_Directions for this task_
Copy each line in the data below that contains the word "congenital".

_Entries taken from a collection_
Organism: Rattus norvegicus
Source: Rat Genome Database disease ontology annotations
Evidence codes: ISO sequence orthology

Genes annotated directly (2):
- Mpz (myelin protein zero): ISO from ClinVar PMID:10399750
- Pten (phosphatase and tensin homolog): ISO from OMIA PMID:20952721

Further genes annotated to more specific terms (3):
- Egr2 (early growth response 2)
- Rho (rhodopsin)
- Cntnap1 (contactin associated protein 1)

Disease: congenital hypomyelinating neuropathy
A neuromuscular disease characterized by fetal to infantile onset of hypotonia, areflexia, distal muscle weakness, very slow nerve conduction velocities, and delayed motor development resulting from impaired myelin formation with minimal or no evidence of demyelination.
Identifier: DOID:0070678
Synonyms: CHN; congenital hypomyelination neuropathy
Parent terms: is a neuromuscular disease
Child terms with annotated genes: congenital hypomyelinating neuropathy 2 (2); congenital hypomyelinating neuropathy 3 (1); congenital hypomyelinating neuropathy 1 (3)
---
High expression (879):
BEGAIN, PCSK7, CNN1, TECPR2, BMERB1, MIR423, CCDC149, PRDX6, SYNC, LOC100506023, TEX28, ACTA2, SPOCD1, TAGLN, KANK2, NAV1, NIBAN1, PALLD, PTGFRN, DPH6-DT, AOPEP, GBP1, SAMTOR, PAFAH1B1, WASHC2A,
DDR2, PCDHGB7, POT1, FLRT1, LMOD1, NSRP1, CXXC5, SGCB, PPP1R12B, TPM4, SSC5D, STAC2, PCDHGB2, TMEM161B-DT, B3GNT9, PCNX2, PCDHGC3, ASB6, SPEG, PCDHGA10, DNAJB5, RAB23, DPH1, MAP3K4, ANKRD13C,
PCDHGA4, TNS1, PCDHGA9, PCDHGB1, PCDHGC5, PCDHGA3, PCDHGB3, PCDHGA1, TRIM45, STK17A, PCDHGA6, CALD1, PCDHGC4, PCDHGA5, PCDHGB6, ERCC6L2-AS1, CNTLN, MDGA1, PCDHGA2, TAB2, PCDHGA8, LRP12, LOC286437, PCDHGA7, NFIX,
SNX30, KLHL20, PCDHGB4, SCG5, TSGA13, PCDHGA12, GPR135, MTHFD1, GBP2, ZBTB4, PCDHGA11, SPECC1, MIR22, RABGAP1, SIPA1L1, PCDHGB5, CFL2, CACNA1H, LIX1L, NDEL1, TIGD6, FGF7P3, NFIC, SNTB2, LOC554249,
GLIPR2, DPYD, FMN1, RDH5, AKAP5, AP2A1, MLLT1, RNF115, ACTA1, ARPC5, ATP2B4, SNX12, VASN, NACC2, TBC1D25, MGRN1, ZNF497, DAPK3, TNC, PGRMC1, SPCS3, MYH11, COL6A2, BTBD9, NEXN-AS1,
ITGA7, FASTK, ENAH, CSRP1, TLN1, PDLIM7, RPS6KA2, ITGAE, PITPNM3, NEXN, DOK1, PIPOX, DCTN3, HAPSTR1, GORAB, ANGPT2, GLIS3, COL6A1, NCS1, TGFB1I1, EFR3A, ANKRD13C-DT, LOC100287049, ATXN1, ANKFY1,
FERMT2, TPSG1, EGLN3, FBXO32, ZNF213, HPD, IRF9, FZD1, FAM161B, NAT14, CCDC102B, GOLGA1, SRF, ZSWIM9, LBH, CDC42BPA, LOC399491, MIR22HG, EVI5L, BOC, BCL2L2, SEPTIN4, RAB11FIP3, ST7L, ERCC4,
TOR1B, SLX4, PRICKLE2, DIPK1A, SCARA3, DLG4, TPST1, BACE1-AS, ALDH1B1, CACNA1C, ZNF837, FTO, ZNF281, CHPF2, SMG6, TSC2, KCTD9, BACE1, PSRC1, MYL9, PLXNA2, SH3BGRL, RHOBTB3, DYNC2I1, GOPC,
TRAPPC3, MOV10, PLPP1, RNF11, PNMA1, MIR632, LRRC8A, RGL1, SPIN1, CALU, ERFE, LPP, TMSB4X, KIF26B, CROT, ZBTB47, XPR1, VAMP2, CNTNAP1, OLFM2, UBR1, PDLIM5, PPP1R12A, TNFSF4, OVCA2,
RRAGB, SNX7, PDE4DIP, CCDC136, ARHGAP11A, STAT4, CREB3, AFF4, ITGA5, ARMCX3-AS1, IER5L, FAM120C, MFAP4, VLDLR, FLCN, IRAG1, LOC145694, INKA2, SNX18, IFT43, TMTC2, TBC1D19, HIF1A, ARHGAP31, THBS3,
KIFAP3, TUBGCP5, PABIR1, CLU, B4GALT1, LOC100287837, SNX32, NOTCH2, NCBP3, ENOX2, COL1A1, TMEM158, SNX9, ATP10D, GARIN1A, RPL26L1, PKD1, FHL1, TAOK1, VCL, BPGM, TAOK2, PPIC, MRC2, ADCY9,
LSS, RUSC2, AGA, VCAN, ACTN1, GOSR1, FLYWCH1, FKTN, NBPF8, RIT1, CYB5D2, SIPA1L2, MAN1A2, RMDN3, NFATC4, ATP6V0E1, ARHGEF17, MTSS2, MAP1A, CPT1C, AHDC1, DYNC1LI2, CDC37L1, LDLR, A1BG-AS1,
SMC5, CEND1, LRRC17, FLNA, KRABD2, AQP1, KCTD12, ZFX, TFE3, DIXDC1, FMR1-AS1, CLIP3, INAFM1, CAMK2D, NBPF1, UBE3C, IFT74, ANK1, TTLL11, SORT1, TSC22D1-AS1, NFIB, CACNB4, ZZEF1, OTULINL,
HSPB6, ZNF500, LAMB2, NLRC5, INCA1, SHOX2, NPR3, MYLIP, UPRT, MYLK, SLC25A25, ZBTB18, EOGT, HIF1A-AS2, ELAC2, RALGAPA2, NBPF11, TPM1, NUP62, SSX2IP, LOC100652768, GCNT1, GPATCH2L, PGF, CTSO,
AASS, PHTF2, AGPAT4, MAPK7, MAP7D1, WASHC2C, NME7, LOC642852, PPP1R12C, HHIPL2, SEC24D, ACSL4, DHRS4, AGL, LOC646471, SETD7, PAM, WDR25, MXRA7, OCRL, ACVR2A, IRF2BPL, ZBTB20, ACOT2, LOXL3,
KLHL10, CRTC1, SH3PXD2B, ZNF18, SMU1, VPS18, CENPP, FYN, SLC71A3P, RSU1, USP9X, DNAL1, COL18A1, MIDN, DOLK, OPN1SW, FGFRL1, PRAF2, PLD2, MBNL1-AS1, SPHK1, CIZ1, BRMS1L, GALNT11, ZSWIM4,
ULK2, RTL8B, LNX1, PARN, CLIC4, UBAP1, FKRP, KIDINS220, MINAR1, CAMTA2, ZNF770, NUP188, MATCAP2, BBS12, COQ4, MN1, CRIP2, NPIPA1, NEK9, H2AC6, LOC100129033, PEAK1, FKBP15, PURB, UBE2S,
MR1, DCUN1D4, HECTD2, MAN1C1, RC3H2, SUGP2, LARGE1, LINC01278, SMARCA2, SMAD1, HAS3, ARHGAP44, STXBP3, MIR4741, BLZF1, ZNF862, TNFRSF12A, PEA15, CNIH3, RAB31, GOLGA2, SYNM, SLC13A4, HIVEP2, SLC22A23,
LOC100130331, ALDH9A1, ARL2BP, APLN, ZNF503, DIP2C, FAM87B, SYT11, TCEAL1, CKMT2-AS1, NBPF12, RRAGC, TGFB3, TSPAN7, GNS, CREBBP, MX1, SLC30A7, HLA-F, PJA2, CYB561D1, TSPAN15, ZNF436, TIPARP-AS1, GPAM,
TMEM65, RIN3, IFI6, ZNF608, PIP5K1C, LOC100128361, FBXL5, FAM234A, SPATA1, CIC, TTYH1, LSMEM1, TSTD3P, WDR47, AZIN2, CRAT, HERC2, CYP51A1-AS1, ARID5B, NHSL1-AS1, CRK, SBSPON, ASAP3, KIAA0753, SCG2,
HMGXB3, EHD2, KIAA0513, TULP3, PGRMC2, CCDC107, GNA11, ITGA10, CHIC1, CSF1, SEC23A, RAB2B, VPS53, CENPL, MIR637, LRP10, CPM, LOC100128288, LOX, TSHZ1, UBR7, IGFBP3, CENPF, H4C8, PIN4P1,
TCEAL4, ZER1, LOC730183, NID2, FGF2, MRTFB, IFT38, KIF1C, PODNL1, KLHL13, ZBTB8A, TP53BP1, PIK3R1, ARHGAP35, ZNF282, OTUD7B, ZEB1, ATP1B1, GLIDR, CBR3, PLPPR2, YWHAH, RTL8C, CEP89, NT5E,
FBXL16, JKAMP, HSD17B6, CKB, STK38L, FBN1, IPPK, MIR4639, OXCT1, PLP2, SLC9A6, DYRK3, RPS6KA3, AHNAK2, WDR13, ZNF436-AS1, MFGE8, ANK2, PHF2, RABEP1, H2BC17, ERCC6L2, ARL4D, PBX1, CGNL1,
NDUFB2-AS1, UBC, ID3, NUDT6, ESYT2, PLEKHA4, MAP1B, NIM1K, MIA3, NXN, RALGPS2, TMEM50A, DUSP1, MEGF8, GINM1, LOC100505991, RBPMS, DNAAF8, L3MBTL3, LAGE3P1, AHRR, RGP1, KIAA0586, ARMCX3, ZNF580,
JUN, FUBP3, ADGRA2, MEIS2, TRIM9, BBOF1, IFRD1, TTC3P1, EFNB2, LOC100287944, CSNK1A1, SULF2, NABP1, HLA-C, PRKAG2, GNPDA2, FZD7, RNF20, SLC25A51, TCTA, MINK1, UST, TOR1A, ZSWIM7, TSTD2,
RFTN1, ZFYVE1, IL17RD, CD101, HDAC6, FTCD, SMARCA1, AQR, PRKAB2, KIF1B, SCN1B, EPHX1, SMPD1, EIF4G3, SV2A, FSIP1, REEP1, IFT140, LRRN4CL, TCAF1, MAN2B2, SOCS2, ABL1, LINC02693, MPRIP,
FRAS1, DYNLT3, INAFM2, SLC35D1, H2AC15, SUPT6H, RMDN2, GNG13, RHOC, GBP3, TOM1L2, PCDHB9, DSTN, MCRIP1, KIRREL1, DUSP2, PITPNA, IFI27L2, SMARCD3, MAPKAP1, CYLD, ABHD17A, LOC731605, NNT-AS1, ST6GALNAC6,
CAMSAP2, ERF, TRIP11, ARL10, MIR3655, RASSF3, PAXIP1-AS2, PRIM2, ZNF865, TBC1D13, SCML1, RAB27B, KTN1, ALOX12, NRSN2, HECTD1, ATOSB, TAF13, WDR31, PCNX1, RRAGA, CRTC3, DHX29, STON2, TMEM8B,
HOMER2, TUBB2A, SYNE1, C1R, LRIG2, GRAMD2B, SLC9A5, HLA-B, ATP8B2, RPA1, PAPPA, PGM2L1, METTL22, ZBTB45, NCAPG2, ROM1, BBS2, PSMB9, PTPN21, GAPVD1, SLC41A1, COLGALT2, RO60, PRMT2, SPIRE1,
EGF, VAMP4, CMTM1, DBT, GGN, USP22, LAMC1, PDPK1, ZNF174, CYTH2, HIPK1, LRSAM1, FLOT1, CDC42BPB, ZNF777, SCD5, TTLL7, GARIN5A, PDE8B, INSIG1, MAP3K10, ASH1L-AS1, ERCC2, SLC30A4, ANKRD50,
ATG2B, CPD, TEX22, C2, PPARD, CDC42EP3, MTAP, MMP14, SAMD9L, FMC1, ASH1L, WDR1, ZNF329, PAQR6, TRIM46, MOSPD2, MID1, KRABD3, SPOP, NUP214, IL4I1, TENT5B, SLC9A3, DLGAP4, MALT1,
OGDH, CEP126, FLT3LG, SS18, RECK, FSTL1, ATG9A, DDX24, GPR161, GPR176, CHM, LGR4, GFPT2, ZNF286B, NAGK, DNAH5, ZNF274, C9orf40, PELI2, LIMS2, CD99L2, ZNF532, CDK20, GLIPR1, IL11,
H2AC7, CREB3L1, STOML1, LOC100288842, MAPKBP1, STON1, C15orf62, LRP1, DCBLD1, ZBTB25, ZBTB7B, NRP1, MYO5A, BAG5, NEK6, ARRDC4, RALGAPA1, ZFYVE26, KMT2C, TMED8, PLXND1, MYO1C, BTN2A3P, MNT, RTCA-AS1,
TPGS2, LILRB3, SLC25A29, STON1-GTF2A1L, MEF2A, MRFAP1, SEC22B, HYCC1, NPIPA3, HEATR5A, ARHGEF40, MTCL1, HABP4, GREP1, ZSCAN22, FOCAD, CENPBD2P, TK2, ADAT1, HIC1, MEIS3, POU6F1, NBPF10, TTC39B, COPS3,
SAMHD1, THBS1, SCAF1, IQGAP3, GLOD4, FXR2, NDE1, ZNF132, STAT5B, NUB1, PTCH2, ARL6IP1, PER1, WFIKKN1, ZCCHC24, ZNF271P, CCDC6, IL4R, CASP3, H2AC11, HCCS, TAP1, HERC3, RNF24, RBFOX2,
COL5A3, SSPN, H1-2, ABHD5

_Written solution_
Disease: congenital hypomyelinating neuropathy
Synonyms: CHN; congenital hypomyelination neuropathy
Child terms with annotated genes: congenital hypomyelinating neuropathy 2 (2); congenital hypomyelinating neuropathy 3 (1); congenital hypomyelinating neuropathy 1 (3)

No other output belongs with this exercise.